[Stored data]
================================

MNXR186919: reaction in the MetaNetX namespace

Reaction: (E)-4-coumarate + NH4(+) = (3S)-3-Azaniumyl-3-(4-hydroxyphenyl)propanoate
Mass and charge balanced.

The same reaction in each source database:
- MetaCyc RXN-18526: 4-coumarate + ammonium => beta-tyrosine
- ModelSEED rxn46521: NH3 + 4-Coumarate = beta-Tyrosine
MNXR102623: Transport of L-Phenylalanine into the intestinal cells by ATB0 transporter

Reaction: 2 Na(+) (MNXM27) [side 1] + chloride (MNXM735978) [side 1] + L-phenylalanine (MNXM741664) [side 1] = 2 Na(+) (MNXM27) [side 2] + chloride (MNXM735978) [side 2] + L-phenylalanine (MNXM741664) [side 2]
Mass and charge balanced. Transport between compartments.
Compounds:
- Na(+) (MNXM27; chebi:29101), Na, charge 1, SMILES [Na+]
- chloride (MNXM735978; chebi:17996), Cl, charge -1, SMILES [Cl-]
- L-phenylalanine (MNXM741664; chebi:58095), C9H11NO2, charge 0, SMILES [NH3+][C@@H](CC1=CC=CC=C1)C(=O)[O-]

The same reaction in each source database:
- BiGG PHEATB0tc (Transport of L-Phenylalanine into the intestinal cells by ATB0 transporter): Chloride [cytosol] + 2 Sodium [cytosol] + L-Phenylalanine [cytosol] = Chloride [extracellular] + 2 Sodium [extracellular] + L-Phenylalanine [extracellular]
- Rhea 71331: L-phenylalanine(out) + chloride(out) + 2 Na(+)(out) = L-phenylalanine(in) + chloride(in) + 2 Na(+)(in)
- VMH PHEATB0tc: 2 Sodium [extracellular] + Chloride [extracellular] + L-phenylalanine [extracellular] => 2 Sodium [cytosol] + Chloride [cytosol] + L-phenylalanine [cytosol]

================================

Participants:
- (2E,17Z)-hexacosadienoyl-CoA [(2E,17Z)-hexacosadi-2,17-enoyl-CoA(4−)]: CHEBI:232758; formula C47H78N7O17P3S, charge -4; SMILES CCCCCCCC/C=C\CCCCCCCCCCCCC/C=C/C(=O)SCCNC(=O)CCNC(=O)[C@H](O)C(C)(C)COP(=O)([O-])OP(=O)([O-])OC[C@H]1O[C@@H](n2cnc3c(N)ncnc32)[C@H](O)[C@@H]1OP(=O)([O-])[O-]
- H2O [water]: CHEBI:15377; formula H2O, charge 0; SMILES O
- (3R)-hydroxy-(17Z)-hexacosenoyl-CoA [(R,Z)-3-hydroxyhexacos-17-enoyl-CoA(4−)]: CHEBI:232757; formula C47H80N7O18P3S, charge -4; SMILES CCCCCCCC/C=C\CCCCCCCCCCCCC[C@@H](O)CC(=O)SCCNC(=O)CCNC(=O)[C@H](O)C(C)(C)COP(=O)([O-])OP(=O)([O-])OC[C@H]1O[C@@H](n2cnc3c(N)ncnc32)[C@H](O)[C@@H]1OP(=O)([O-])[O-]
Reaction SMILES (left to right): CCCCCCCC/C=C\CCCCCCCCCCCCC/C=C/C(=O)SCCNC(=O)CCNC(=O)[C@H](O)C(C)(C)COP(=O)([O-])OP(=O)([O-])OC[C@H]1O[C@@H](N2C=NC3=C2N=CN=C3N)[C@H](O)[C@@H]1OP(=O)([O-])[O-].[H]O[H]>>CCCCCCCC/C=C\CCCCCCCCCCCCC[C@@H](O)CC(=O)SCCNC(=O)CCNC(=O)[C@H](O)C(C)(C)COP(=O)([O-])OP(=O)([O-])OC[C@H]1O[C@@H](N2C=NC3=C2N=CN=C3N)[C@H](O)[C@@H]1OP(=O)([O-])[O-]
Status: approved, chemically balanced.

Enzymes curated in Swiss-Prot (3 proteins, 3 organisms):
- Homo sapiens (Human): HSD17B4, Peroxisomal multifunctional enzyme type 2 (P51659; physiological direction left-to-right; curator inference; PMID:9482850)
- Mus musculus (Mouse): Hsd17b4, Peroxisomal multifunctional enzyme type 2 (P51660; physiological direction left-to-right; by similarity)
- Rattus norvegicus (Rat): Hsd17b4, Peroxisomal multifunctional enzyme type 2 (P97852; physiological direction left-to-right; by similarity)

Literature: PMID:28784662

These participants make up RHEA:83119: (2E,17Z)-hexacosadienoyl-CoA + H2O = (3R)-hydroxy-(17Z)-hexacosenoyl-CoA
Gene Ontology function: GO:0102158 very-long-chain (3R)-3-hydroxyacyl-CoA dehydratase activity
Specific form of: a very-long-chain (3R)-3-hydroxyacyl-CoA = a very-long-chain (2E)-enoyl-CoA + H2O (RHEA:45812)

================================

WORK TO COMPLETE: Each line above that contains the string "PMID" should be identified and copied.

RESULT OF THE TASK:
- Homo sapiens (Human): HSD17B4, Peroxisomal multifunctional enzyme type 2 (P51659; physiological direction left-to-right; curator inference; PMID:9482850)
Literature: PMID:28784662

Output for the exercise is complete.